INPUT:
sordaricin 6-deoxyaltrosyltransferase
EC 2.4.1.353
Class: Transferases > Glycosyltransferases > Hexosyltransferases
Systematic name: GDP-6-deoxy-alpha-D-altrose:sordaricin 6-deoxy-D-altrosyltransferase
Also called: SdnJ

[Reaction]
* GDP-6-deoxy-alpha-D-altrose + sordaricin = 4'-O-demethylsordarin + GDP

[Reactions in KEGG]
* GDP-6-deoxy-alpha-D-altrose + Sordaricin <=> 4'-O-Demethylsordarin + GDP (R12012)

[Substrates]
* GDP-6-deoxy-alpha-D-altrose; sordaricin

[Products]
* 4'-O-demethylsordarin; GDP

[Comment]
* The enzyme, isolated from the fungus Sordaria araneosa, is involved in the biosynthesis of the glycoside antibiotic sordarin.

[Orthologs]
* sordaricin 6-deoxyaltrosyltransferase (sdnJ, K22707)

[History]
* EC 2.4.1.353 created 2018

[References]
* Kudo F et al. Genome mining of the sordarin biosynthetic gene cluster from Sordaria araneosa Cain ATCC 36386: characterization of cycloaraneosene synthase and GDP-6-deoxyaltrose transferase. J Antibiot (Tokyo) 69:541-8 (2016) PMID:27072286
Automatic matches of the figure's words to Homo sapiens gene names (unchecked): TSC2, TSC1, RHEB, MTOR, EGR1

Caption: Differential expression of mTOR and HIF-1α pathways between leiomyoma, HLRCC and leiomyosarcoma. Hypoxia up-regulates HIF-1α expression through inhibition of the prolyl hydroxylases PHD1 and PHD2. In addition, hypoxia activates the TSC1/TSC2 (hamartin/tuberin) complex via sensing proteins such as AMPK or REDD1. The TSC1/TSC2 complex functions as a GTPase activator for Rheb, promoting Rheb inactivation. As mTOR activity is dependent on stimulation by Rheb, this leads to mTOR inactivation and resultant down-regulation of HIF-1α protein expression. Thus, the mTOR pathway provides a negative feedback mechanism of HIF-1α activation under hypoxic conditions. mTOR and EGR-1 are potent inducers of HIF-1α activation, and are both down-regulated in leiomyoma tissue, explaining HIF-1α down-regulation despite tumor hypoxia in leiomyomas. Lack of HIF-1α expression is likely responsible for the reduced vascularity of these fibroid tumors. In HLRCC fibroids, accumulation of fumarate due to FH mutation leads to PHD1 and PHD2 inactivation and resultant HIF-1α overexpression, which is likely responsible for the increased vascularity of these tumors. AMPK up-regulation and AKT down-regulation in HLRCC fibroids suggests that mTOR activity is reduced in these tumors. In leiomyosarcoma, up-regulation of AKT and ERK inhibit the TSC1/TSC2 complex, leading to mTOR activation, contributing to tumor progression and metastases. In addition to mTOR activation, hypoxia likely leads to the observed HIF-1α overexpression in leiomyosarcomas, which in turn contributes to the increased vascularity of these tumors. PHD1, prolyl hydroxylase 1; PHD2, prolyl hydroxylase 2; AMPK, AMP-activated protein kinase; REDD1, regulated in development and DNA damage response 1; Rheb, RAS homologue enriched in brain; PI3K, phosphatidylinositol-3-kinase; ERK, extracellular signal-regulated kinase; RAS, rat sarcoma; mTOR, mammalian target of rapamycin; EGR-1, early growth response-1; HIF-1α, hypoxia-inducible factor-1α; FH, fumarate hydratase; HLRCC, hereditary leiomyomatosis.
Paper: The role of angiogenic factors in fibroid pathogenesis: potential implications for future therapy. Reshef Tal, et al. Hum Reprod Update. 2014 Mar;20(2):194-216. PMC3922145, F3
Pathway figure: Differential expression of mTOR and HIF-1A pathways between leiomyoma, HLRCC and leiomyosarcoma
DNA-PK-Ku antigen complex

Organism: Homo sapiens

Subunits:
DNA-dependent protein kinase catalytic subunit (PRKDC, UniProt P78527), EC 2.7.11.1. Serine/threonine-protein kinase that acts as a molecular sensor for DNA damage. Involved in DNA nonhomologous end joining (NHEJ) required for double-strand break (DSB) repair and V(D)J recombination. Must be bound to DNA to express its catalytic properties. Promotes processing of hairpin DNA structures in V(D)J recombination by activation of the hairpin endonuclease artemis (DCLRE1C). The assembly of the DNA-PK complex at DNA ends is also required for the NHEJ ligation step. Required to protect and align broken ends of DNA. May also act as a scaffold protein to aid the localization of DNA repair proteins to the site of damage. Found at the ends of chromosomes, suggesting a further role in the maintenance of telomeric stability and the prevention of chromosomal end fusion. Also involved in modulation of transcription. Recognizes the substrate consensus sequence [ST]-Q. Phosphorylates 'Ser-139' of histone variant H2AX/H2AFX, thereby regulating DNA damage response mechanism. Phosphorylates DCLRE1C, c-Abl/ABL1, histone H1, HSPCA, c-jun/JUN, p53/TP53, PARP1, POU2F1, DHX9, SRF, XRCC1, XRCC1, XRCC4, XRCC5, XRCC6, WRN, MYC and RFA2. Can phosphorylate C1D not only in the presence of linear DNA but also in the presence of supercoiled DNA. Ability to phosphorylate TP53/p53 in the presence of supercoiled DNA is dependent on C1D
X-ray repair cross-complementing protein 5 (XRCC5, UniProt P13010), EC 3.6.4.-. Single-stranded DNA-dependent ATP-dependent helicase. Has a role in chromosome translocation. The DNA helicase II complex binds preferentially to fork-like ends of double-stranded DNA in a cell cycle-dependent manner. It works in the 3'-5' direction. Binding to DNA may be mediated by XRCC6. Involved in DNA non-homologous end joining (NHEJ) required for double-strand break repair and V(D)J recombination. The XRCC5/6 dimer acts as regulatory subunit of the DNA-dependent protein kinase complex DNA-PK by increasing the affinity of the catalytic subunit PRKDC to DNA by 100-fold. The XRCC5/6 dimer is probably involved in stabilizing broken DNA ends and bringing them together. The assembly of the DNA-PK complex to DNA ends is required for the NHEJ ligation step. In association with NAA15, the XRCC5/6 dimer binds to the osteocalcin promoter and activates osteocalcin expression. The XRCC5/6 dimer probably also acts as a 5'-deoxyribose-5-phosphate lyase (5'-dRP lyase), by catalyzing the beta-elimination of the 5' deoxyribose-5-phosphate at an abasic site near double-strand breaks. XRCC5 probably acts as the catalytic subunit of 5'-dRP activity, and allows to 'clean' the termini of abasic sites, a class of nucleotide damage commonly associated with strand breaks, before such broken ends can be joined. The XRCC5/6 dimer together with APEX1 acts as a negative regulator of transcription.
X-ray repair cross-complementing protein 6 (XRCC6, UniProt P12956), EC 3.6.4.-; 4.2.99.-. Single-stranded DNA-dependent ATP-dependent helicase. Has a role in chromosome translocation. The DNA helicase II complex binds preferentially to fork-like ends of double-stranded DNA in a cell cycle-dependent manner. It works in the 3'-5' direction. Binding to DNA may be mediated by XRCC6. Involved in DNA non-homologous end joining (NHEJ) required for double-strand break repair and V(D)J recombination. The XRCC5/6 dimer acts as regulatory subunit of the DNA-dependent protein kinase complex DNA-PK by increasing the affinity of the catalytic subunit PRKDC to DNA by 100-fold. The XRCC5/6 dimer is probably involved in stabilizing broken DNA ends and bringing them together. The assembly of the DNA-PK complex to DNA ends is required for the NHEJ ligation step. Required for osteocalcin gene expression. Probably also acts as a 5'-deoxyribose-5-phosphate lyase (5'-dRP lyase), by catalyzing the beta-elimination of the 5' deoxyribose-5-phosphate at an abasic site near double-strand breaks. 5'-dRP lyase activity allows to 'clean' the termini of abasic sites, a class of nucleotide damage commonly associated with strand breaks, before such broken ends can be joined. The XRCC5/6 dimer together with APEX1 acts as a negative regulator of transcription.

==

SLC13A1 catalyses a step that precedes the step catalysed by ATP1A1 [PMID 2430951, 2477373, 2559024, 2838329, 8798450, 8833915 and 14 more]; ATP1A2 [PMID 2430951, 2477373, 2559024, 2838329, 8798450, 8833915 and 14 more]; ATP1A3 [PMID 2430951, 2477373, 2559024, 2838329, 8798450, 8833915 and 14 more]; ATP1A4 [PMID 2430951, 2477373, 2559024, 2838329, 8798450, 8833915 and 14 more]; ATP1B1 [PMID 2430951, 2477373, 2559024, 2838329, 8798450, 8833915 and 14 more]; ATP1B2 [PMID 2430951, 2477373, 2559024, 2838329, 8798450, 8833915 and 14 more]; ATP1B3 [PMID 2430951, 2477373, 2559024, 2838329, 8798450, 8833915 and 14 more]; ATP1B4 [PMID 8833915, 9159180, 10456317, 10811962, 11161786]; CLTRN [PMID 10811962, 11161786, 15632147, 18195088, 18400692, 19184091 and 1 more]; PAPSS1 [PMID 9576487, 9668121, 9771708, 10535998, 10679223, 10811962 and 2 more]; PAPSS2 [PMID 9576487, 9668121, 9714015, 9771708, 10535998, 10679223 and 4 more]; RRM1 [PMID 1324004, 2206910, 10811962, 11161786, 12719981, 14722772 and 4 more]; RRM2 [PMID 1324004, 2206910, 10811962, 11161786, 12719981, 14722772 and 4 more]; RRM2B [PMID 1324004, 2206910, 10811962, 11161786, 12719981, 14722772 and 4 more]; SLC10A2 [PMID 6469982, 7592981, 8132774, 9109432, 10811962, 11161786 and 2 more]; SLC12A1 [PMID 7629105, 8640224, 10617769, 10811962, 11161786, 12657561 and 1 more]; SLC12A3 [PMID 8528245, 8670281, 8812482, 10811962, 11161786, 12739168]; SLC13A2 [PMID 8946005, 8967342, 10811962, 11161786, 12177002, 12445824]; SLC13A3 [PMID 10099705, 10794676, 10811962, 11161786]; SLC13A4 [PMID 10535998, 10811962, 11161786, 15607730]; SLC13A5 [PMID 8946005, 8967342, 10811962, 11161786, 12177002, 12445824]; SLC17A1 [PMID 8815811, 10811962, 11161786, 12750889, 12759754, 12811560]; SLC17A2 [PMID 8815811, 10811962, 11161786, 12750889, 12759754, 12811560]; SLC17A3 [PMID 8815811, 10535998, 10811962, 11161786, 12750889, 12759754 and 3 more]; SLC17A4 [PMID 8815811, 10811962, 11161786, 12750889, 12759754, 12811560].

WHAT YOU HAVE TO DO: Please go through the data above and copy each line that has the word "from".

YOUR RESPONSE:
* The enzyme, isolated from the fungus Sordaria araneosa, is involved in the biosynthesis of the glycoside antibiotic sordarin.
* Kudo F et al. Genome mining of the sordarin biosynthetic gene cluster from Sordaria araneosa Cain ATCC 36386: characterization of cycloaraneosene synthase and GDP-6-deoxyaltrose transferase. J Antibiot (Tokyo) 69:541-8 (2016) PMID:27072286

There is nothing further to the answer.